**MATERIAL TO PROCESS**
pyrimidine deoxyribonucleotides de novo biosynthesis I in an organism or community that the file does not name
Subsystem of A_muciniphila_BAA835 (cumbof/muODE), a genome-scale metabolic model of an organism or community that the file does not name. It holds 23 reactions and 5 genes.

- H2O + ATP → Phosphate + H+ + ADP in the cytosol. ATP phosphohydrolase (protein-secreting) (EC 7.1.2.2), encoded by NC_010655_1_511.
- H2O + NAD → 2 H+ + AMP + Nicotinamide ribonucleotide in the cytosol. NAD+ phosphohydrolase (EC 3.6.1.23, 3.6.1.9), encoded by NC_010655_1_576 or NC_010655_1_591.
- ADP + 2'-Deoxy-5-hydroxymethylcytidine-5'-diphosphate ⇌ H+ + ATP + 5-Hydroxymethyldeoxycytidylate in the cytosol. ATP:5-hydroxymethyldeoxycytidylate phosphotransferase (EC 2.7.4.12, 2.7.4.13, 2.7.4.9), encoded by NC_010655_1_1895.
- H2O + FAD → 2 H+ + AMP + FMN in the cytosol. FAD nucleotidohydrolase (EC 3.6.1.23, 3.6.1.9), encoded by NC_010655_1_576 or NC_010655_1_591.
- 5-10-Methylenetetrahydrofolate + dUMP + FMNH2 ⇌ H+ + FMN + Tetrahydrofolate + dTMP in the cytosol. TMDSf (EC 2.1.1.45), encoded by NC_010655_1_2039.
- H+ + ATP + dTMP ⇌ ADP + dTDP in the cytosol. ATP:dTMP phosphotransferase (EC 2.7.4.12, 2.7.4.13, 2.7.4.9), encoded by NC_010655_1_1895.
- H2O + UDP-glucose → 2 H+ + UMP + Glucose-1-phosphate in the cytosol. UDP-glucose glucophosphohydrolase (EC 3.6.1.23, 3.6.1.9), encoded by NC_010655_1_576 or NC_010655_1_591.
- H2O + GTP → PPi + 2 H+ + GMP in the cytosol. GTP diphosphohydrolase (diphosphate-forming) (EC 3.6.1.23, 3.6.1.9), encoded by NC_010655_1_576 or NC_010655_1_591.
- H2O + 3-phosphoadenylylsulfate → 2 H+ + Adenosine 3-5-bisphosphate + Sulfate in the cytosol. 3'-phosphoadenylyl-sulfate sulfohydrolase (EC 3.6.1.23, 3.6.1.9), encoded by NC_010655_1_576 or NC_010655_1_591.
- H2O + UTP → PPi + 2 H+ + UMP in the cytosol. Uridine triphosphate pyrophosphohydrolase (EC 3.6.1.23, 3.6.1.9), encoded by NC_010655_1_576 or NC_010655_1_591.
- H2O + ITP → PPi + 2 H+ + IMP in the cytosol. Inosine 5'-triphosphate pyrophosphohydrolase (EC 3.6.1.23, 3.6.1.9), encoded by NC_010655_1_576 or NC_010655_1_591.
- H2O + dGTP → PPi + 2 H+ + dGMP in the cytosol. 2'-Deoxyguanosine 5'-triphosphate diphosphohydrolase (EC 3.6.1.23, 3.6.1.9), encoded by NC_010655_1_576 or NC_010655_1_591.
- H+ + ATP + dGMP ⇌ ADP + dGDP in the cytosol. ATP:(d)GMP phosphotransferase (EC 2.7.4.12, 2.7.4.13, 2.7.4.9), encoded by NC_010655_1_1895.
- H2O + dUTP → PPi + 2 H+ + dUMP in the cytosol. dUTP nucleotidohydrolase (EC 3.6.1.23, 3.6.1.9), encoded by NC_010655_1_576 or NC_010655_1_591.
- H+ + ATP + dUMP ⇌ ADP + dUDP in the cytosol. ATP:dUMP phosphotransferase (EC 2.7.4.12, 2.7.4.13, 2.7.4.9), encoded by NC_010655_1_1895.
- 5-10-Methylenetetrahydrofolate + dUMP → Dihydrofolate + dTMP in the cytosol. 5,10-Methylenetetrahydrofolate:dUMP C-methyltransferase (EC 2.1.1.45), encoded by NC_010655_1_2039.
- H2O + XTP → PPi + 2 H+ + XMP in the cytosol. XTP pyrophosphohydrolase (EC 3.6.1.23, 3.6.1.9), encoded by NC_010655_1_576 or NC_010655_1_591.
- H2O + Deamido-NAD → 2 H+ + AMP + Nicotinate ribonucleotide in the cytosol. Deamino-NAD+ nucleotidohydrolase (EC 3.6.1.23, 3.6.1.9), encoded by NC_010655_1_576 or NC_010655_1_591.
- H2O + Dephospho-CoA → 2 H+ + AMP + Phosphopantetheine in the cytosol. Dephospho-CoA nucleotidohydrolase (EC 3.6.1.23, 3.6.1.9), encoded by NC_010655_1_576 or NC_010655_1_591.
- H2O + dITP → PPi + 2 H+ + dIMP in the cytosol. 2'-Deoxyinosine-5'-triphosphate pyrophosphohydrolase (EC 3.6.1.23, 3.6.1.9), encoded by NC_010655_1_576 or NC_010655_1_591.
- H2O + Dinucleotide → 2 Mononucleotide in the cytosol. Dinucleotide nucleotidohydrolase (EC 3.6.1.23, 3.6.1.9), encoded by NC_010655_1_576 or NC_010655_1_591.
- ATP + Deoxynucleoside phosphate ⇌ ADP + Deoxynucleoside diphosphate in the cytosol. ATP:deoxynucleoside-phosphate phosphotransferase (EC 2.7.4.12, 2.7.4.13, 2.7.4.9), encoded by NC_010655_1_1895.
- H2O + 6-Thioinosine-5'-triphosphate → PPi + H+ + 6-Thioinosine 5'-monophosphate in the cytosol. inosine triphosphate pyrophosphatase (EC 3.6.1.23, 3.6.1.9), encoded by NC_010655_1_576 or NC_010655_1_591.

**YOUR INSTRUCTIONS**
Your output must be one number: how many lines of the listing include "that".

**EXERCISE RESPONSE**
2